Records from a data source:

--

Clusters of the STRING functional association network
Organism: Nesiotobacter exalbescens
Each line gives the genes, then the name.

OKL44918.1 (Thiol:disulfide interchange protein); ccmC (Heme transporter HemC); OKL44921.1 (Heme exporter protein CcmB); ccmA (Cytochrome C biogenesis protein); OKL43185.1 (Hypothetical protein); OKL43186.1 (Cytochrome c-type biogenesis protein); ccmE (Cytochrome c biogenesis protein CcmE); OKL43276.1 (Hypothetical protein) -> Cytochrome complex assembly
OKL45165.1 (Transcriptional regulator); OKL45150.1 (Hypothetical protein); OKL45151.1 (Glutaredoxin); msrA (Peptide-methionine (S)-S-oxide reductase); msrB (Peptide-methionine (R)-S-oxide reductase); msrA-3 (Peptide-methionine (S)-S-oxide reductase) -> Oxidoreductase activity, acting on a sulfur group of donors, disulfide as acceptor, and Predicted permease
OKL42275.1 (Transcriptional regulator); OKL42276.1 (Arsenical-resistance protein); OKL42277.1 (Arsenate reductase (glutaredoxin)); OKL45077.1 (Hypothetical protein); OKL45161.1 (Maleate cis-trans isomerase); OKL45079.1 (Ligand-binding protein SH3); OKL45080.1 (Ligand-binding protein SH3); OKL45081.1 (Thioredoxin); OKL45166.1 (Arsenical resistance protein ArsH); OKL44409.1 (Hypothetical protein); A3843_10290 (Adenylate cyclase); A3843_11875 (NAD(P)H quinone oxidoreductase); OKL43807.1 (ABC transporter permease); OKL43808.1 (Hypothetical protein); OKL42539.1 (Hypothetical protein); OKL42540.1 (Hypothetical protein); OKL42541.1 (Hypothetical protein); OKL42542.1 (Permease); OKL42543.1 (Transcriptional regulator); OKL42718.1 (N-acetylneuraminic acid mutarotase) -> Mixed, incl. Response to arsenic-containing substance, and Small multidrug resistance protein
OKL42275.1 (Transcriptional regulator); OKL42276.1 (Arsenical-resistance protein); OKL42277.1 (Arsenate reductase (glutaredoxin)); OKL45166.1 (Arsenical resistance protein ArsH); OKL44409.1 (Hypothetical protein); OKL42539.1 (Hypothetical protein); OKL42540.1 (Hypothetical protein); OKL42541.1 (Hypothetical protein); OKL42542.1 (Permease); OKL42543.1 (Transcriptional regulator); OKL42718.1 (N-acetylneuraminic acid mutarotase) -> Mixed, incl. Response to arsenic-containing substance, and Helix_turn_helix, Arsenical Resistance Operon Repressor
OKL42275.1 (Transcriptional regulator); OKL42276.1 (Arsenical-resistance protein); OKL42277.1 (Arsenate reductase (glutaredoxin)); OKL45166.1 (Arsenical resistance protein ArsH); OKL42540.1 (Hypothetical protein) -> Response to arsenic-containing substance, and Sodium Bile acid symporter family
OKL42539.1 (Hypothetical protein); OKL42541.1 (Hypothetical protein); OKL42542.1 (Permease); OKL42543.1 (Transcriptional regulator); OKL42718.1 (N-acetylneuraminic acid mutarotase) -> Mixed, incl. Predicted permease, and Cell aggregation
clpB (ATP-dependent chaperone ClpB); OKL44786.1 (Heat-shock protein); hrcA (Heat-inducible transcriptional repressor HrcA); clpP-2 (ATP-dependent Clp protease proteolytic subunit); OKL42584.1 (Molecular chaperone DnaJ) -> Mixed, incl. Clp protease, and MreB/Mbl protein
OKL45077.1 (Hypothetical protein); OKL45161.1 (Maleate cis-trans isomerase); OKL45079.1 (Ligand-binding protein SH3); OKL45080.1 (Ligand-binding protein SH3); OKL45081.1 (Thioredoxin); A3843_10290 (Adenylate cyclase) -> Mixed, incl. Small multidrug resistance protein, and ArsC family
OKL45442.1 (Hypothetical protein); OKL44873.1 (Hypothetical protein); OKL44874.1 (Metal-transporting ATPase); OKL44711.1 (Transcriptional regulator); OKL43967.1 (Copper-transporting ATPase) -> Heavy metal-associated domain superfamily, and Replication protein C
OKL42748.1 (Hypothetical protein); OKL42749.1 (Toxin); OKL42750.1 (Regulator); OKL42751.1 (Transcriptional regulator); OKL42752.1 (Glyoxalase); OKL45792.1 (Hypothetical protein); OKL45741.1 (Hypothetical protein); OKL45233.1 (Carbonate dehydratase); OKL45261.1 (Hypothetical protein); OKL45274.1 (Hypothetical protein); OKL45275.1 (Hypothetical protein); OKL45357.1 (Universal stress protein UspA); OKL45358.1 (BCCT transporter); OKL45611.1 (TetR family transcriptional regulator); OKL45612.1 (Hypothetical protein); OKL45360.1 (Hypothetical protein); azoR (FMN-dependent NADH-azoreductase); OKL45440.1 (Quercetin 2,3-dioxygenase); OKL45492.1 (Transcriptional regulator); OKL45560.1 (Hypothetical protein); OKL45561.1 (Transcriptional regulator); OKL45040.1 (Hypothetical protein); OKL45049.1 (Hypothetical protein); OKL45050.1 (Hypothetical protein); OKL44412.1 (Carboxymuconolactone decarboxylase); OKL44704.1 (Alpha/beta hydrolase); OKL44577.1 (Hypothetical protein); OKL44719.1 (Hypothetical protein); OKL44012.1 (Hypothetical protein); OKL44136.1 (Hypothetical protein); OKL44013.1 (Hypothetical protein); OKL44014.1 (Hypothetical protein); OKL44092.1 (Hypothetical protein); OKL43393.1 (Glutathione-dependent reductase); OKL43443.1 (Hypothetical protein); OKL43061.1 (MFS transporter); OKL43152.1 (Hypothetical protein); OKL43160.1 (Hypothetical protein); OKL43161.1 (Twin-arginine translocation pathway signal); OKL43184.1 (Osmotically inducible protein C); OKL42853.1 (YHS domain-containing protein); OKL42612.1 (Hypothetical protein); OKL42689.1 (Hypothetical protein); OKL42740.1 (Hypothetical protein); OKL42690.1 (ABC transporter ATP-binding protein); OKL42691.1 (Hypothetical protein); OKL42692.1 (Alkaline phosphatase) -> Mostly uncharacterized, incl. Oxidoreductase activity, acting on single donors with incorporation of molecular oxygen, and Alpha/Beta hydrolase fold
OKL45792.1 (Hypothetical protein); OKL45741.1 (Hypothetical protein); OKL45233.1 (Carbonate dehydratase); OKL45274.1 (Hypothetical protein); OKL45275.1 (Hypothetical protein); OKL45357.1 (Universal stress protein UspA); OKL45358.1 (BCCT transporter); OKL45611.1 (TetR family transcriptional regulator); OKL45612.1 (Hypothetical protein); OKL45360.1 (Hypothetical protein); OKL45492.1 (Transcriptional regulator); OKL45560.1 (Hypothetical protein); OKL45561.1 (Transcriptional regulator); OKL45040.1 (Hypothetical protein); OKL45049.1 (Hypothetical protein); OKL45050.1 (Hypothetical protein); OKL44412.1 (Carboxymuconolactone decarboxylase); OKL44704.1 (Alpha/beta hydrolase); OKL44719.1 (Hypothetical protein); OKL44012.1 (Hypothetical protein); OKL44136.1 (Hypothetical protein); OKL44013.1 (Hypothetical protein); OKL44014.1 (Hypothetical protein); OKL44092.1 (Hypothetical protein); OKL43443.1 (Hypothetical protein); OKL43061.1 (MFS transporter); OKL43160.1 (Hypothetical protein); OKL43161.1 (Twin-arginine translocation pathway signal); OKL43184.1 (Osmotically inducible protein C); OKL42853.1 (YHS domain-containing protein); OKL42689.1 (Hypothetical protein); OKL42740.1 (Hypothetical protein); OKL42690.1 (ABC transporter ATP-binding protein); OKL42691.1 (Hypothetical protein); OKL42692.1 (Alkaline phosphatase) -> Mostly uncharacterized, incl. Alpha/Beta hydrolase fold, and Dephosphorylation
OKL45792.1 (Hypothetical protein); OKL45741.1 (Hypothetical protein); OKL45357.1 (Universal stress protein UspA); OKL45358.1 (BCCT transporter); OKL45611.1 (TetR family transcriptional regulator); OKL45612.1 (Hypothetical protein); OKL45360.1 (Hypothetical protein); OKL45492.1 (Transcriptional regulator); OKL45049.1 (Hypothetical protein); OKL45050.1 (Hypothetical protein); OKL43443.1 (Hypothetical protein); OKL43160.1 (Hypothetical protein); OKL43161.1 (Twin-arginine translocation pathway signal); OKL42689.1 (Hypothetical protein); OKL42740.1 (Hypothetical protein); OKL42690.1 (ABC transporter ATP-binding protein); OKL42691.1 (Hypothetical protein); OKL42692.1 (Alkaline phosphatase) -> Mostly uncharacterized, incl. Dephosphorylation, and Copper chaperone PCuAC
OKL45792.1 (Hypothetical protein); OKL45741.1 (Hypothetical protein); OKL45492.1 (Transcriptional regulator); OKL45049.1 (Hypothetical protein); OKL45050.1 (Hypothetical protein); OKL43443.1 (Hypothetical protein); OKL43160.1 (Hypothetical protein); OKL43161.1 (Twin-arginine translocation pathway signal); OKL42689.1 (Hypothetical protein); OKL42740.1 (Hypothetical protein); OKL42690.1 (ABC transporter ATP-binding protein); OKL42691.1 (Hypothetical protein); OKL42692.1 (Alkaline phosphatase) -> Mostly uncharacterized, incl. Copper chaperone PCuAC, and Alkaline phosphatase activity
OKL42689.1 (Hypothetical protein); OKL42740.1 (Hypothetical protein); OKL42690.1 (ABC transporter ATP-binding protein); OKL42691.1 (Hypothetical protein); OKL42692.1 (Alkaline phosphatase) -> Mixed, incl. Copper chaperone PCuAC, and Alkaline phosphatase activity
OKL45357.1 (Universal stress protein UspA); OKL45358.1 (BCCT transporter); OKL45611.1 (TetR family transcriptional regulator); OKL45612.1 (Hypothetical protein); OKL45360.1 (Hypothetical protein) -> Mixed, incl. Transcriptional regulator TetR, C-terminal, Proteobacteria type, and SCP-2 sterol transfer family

--

__WORK TO BE COMPLETED__.
Beginning at the opening line of the data, transcribe each line exactly until you reach the line with "Each line gives the genes, then the name.", which you also include, and go no further.

__ANSWER TO THE EXERCISE__.
Clusters of the STRING functional association network
Organism: Nesiotobacter exalbescens
Each line gives the genes, then the name.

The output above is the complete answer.